Wtedy coś sobie przypomniała. Przeklnęła w duchu, że o tym zapomniała. Blizny. Francja przykryła usta ręką.
-Było aż tak źle?...
-Francja, to ma pozostać tylko między nami, jasne?
-Wy się już znałyście?- spytała Litwa.
-Tak...- westchnęła Polska -Ale nie chcę z nikim o tym rozmwawiać, dobrze? I nie mówcie nikomu. Nawet najbardziej zaufanym osobom
-D-dobrze
Polska ubrała bluzkę i poszła na salę.
Kiedy Francja wychodziła, zatrzymała ją Litwa.
-Francja, ty byś tego nie zrobiła. Proszę, powiedz, kto jej to zrobił?
-Przepraszam, ale nie mogę powiedzieć. Obiecałam Polsce, że to zostanie tylko między nami- powiedziała i wyszła. Trening właśnie się zaczynał. Na początku były rutynowe ćwiczenia. Biegi, pajacyki, pompki, brzuszki i rozciąganie. Później trener ogłosił piłkę nożną. W jedej drużynie była Polska, Litwa, Francja, Portugalia, Ukraina i Anglia a w drugiej Rosja, Niemcy, Hiszpania, Białoruś i Estonia. Czechy, który nie ćwiczył był sędzią. Rozległ się gwizdek. Rosja pobiegł z piłką na bramkę Litwy. W szkole był uznawany za jeden z największych talentów. Tylko najczęściej wygrywał dlatego, że był wysoki i umięśniony przez co każdy się go bał. Ale Polska obiecała sobie, że już nigdy nie będzie się przed nikim usuwała.

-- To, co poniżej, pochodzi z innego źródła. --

Curated chemical-gene interactions, Comparative Toxicogenomics Database (part 1 of 4)
Organism: organism not stated

The compound results in increased expression of mRNA:
- CAV1, KDR (PMID 22983702)
- SERPINE1, TGFB1 (PMID 11050244)
- ICAM1 (PMID 21367880)
- YAP1 (PMID 30213067)

The compound results in increased expression of protein:
- NFE2L2 (PMID 23767859)
- OLR1 (PMID 20973294)
- PTGS2 (PMID 15213311)

The compound results in decreased activity of protein:
- ALAD (PMID 15950499)
- SIRT1 (PMID 24894401)

The compound results in increased secretion of protein:
- INS (PMID 18273840)
- INS1 (PMID 12475789)

The compound results in increased activity of protein:
- AKT1 (PMID 15213311)

The compound results in decreased expression of mRNA:
- DLL1 (PMID 30213067)

The compound deficiency results in increased expression of protein:
- HSPA5 (PMID 8818631)

The compound results in decreased susceptibility to protein:
- INS (PMID 24262486)

The compound affects the activity of protein:
- NOS3 (PMID 11901190)

The compound results in increased acetylation of protein:
- RELA (PMID 24894401)

The compound results in increased phosphorylation of protein:
- YAP1 (PMID 30213067)

Interactions in context:
- [INS protein co-treated with the compound] results in decreased expression of AAAS mRNA (PMID 22634610)
- [INS protein co-treated with the compound] results in increased expression of AACS mRNA (PMID 22634610)
- [INS protein co-treated with the compound] results in increased expression of ABCF2 mRNA (PMID 22634610)
- [INS protein co-treated with the compound] results in increased expression of ABCG4 mRNA (PMID 22634610)
- [INS protein co-treated with the compound] results in increased expression of ABHD10 mRNA (PMID 22634610)
- [INS protein co-treated with the compound] results in decreased expression of ABHD11 mRNA (PMID 22634610)
- [INS protein co-treated with the compound] results in increased expression of ABHD16A mRNA (PMID 22634610)
- [INS protein co-treated with the compound] results in decreased expression of ABHD3 mRNA (PMID 22634610)
- [INS protein co-treated with the compound] results in decreased expression of ABLIM1 mRNA (PMID 22634610)
- [INS protein co-treated with the compound] results in increased expression of ACBD5 mRNA (PMID 22634610)
- [INS protein co-treated with the compound] results in increased expression of ACOT7 mRNA (PMID 22634610)
- [INS protein co-treated with the compound] results in increased expression of ACTB mRNA (PMID 22634610)
- [INS protein co-treated with the compound] results in increased expression of ACTL6A mRNA (PMID 22634610)
- [INS protein co-treated with the compound] results in decreased expression of ACTR10 mRNA (PMID 22634610)
- [INS protein co-treated with the compound] results in increased expression of ACTR6 mRNA (PMID 22634610)
- [INS protein co-treated with the compound] results in increased expression of ADCY9 mRNA (PMID 22634610)
- [INS protein co-treated with the compound] results in decreased expression of ADGRA2 mRNA (PMID 22634610)
- [INS protein co-treated with the compound] results in decreased expression of ADGRE4 mRNA (PMID 22634610)
- ADIPOQ protein promotes the reaction [INS protein results in increased uptake of the compound] (PMID 19531641)
- ADIPOQ protein results in increased uptake of the compound (PMID 19531641)
- [INS protein co-treated with the compound] results in decreased expression of AFTPH mRNA (PMID 22634610)
- [INS protein co-treated with the compound] results in decreased expression of AHCYL1 mRNA (PMID 22634610)
- [INS protein co-treated with the compound] results in increased expression of AIR mRNA (PMID 22634610)
- [INS protein co-treated with the compound] results in increased expression of AKR1A1 mRNA (PMID 22634610)
- AKR1B1 protein results in increased metabolism of the compound (PMID 9890881)
- AKT1 gene mutant form results in decreased susceptibility to the compound (PMID 18310510)
- [INS protein co-treated with the compound] results in decreased expression of ALDH1B1 mRNA (PMID 22634610)
- [INS protein co-treated with the compound] results in increased expression of ALG10B mRNA (PMID 22634610)
- [INS protein co-treated with the compound] results in decreased expression of ALOX5AP mRNA (PMID 22634610)
- [INS protein co-treated with the compound] results in decreased expression of ANGEL2 mRNA (PMID 22634610)
- [INS protein co-treated with the compound] results in decreased expression of ANKZF1 mRNA (PMID 22634610)
- [INS protein co-treated with the compound] results in decreased expression of ANXA6 mRNA (PMID 22634610)
- [INS protein co-treated with the compound] results in increased expression of ANXA6 mRNA (PMID 22634610)
- [INS protein co-treated with the compound] results in decreased expression of AP1M1 mRNA (PMID 22634610)
- [INS protein co-treated with the compound] results in increased expression of APBB2 mRNA (PMID 22634610)
- [INS protein co-treated with the compound] results in decreased expression of APP mRNA (PMID 22634610)
- [INS protein co-treated with the compound] results in decreased expression of ARFIP1 mRNA (PMID 22634610)
- [INS protein co-treated with the compound] results in decreased expression of ARG2 mRNA (PMID 22634610)
- [INS protein co-treated with the compound] results in increased expression of ARHGAP17 mRNA (PMID 22634610)
- [INS protein co-treated with the compound] results in increased expression of ARHGAP29 mRNA (PMID 22634610)
- [INS protein co-treated with the compound] results in decreased expression of ARHGAP9 mRNA (PMID 22634610)
- [INS protein co-treated with the compound] results in increased expression of ARHGAP9 mRNA (PMID 22634610)
- [INS protein co-treated with the compound] results in increased expression of ARHGEF1 mRNA (PMID 22634610)
- [INS protein co-treated with the compound] results in decreased expression of ARID2 mRNA (PMID 22634610)
- [INS protein co-treated with the compound] results in decreased expression of ARL1 mRNA (PMID 22634610)
- [INS protein co-treated with the compound] results in decreased expression of ARL8B mRNA (PMID 22634610)
- [INS protein co-treated with the compound] results in decreased expression of ARMC1 mRNA (PMID 22634610)
- GLO1 protein inhibits the reaction [[the compound co-treated with Oxygen deficiency] inhibits the reaction [ARNT protein binds to HIF1A protein]] (PMID 18227068)
- [INS protein co-treated with the compound] results in increased expression of ARPC5 mRNA (PMID 22634610)
- [INS protein co-treated with the compound] results in decreased expression of ARPP19 mRNA (PMID 22634610)
- [INS protein co-treated with the compound] results in increased expression of ARPP19 mRNA (PMID 22634610)
- [INS protein co-treated with the compound] results in increased expression of ASCC1 mRNA (PMID 22634610)
- [INS protein co-treated with the compound] results in increased expression of ASRGL1 mRNA (PMID 22634610)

Kiedy biegł, wykonała piękny wślizg i odebrała piłkę. Rosja odwróciła się, jednak jedyne co zobaczył to Polskę biegnącą na ich bramkę. Podała do Portugalii który oddał strzał. I trafił. Przybił sobie z Polską piątkę. Wtedy do zdenerwowanej Rosji podeszła Hiszpania.
-Hej, widzę, że coś nie lubisz tej nowej
-Tak, i co ci do tego
-Wiesz, mam coś, co mogło by ją skutecznie zgasić. Wygląda na to, że może cię pobić w piłce nożnej...
-Co to takiego?
-Blizny na brzuchu. Wyglądają na poważne urażenia- uśmiechnęła się patrząc jak Polska cieszy się z drużyną z gola.
-Mów dalej...-zaciekawił się Rosja.
-Francja coś wie, o ile ci to podpowie. Obie nie chciały nic powiedzieć
-Francja, powiadasz?- Rosja spojrzał na Polskę ze złowieszczym uśmiechem. -To się może przydać

Kolejny gwizdek. Rosja znowu pobiegł przed siebie. Tym razem na przeciw wybiegła mu Ukraina trochę nie pewnie. Ominął ją bez problemu i podał do Niemiec, który oddał strzał na bramkę. Jednak Polska go wykopała, zanim zdążył się niebezpiecznie zbliżyć do bramki. Piłka poleciała na aut. Czechy odgwizdały rzut rożny. Prawie wszyscy ustawili pod bramką. Niemcy ustawił się do strzału. Rosja zagrodziła Polskę, co widocznie się jej nie spodobało. Próbowała go ominąć ale ten ją odpychał. Niemcy kopnął piłkę. W końcu udało jej się przedostać, jednak kiedy już miała do niej skoczyć, Rosja chwycił i nacisnął na jej brzuch. Dziewczyn szybko odepchnęła jego ręce i chwyciła się w tali i przyklękła na podłodze sycząc z bólu. W tym czasie Rosja dopadł do piłki i wcisnął ją w bramkę Litwy. Kiedy on i Hiszpania cieszyli się, inny zebraliy się wokół Polski, która klęczała na ziemi z kilkoma łzami w oczach. Wtedy przyszedł trener.
-Co się stało?
-Rosja chyba uderzył ją w brzuch
-Hej, możesz grać, czy chcesz iść do higienistki?
-Dam... dam radę...
-Wiesz, nie najlepiej wyglądasz. Może... Niemcy, odprowadź koleżankę do pielęgniarki
-Dobrze proszę pana
-A ja porozmawiam sobie z Rosją
Niemcy podszedł do Polski i pomógł jej wstać. Ta dalej trzymała się za brzuch. Kiedy wyszli oparła się o ścianę.
-Niemcy, ja nie mogę iść do higienistki- powiedziała.
-Dlaczego? Ona ci pomoże...
-Ja... nie chciałam ci tego pokazywać, ale...- podwinęła swoją koszulkę. Niemcy przykrył usta ręką.
-Aż... aż tak cię wtedy skrzywdziliśmy?- spytał a oczy zrobiły mu się czerwone. Dziewczyna niepewnie lekko pokiwała głową.
-Wystarczy, że odprowadzisz mnie do szatni. W plecaku mam kilka tabletek przeciwbólowych
-Dobrze
Oboje poszli pod szatnię dziewczyn. Kiedy Polska zamknęła za sobą drzwi, Niemcy oparł się o ścinę i oparł czoło o rękę.
-Już wymiękasz?- odezwał się głos bardzo mu znajomy.
-Rzesza, powiedziałem. Weź się w końcu odemnie odczep!- krzyknął.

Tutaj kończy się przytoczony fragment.